Source: The Canadian Press

The Canada Revenue Agency has revoked the charitable registration of the Toronto-based Orion Foundation after finding it issued receipts that far exceeded the value of the donations it received.

The agency says the foundation issued $91 million in receipts for medicine it says it received under a federal tax-shelter arrangement between January 2005 and December 2007.

But the agency says group records failed to prove the values recorded on the receipts were accurate, or that the property was actually received, used or distributed in the quantities claimed.

It says some of about $1 million in cash the foundation received for its participation and tax-receipting abilities was used “for the personal benefit of directors” and only $70,000 was devoted to its own charitable purposes.

Canada Revenue says there was “insufficient separation between the organization’s operations and the personal business and financial interests of those responsible for its operation.”

It says contracts between the foundation, its directors and people promoting the tax-shelter programs funnelled “substantially all of the actual cash” into the hands of the promoters and related companies rather than charitable purposes.

“It is our position that the organization has operated for the non-charitable purpose of promoting tax shelter arrangements and for the private benefit of its directors and the tax shelter promoters,” it said.

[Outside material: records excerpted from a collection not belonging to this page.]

Ubiquinone biosynthesis in Plasticicumulans lactativorans

Class: Cofactor biosynthesis. Proteins placed by automatic annotation (unreviewed entries).

Member: chorismate lyase (EC 4.1.3.40). Genes: ubiC (EV699_11627, A0A4R2L361)
  chorismate = 4-hydroxybenzoate + pyruvate [RHEA:16505]
Member: 4-hydroxybenzoate polyprenyltransferase (EC 2.5.1.39). Genes: ubiA (EV699_11628, A0A4R2L1H1)
  all-trans-octaprenyl diphosphate + 4-hydroxybenzoate = 4-hydroxy-3-(all-trans-octaprenyl)benzoate + diphosphate [RHEA:27782]
Member: 2-methoxy-6-polyprenyl-1,4-benzoquinol methylase (EC 2.1.1.201); demethylmenaquinone methyltransferase (EC 2.1.1.163). Genes: ubiE (EV699_104158, A0A4R2L7Y1)
  a 2-methoxy-6-(all-trans-polyprenyl)benzene-1,4-diol + S-adenosyl-L-methionine = a 5-methoxy-2-methyl-3-(all-trans-polyprenyl)benzene-1,4-diol + S-adenosyl-L-homocysteine + H(+) [RHEA:28286]
  a 2-demethylmenaquinol + S-adenosyl-L-methionine = a menaquinol + S-adenosyl-L-homocysteine + H(+) [RHEA:42640]
Member: 4-hydroxy-3-polyprenylbenzoate decarboxylase (EC 4.1.1.98). Genes: ubiD (EV699_10459, A0A4R2L6V9)
  a 4-hydroxy-3-(all-trans-polyprenyl)benzoate + H(+) = a 2-(all-trans-polyprenyl)phenol + CO2 [RHEA:41680]
Member: 3-demethylubiquinol 3-O-methyltransferase (EC 2.1.1.64); 2-polyprenyl-6-hydroxyphenol methylase (EC 2.1.1.222). Genes: ubiG (EV699_102212, A0A4R2LD26)
  a 3-demethylubiquinol + S-adenosyl-L-methionine = a ubiquinol + S-adenosyl-L-homocysteine + H(+) [RHEA:44380]
  a 3-(all-trans-polyprenyl)benzene-1,2-diol + S-adenosyl-L-methionine = a 2-methoxy-6-(all-trans-polyprenyl)phenol + S-adenosyl-L-homocysteine + H(+) [RHEA:31411]
Member: 3-demethoxyubiquinol 3-hydroxylase (EC 1.14.99.60). Genes: coq7 (EV699_10213, A0A4R2LJC6)
  a 5-methoxy-2-methyl-3-(all-trans-polyprenyl)benzene-1,4-diol + AH2 + O2 = a 3-demethylubiquinol + A + H2O [RHEA:50908]
Other members. Genes: EV699_10813 (A0A4R2L4I9), ubiB (EV699_104156, A0A4R2L5U1), EV699_10812 (A0A4R2L683), ubiK (EV699_104127, A0A4R2L9A1)
Ubiquinone biosynthesis in Nereida ignava

Class: Cofactor biosynthesis. Proteins placed by automatic annotation (unreviewed entries).

Member: 4-hydroxybenzoate polyprenyltransferase (EC 2.5.1.39). Genes: ubiA (NIG5292_01433, A0A0U1NKY3)
  all-trans-octaprenyl diphosphate + 4-hydroxybenzoate = 4-hydroxy-3-(all-trans-octaprenyl)benzoate + diphosphate [RHEA:27782]
Member: 2-methoxy-6-polyprenyl-1,4-benzoquinol methylase (EC 2.1.1.201); demethylmenaquinone methyltransferase (EC 2.1.1.163). Genes: ubiE (NIG5292_01255, A0A0U1NKF8)
  a 2-methoxy-6-(all-trans-polyprenyl)benzene-1,4-diol + S-adenosyl-L-methionine = a 5-methoxy-2-methyl-3-(all-trans-polyprenyl)benzene-1,4-diol + S-adenosyl-L-homocysteine + H(+) [RHEA:28286]
  a 2-demethylmenaquinol + S-adenosyl-L-methionine = a menaquinol + S-adenosyl-L-homocysteine + H(+) [RHEA:42640]
Member: 3-demethylubiquinol 3-O-methyltransferase (EC 2.1.1.64); 2-polyprenyl-6-hydroxyphenol methylase (EC 2.1.1.222). Genes: ubiG (NIG5292_01160, A0A0U1NK76)
  a 3-demethylubiquinol + S-adenosyl-L-methionine = a ubiquinol + S-adenosyl-L-homocysteine + H(+) [RHEA:44380]
  a 3-(all-trans-polyprenyl)benzene-1,2-diol + S-adenosyl-L-methionine = a 2-methoxy-6-(all-trans-polyprenyl)phenol + S-adenosyl-L-homocysteine + H(+) [RHEA:31411]
Other members. Genes: ubiH_1 (NIG5292_00854, A0A0U1NJD8), ubiB (NIG5292_01254, A0A0U1NKG3), ubiH_2 (NIG5292_01358, A0A0U1NKR5)
Organism: Amblyomma triste. Proteins placed by automatic annotation (unreviewed entries).

Member: 4-hydroxybenzoate polyprenyltransferase (EC 2.5.1.39). Genes: A0A023GMT4
  an all-trans-polyprenyl diphosphate + 4-hydroxybenzoate = a 4-hydroxy-3-(all-trans-polyprenyl)benzoate + diphosphate [RHEA:44504]
  all-trans-decaprenyl diphosphate + 4-hydroxybenzoate = 4-hydroxy-3-(all-trans-decaprenyl)benzoate + diphosphate [RHEA:44564]
  all-trans-nonaprenyl diphosphate + 4-hydroxybenzoate = 4-hydroxy-3-(all-trans-nonaprenyl)benzoate + diphosphate [RHEA:17709]
Member: 4-hydroxy-3-methoxy-5-polyprenylbenzoate decarboxylase (EC 4.1.1.130). Genes: A0A023GAV1
  a 4-hydroxy-3-methoxy-5-(all-trans-polyprenyl)benzoate + H(+) = a 2-methoxy-6-(all-trans-polyprenyl)phenol + CO2 [RHEA:81179]
Other members. Genes: A0A023GBH7

Pathway: ubiquinone biosynthesis (cofactor biosynthesis) in Amblyomma triste.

“The organization has issued receipts for transactions that do not qualify as gifts; issued receipts otherwise than in accordance with the Income Tax Act and its regulations; and has failed to meet its annual disbursement quota.”

A charity that has had its charitable status revoked can no longer issue receipts for income-tax purposes. It’s no longer exempt from income tax, unless it qualifies as a non-profit organization, and it may be subject to a tax equal to the full value of its remaining assets.

The Canada revenue Agency is reviewing all tax shelter-related donation arrangements and it plans to audit every participating charity, promoter and investor.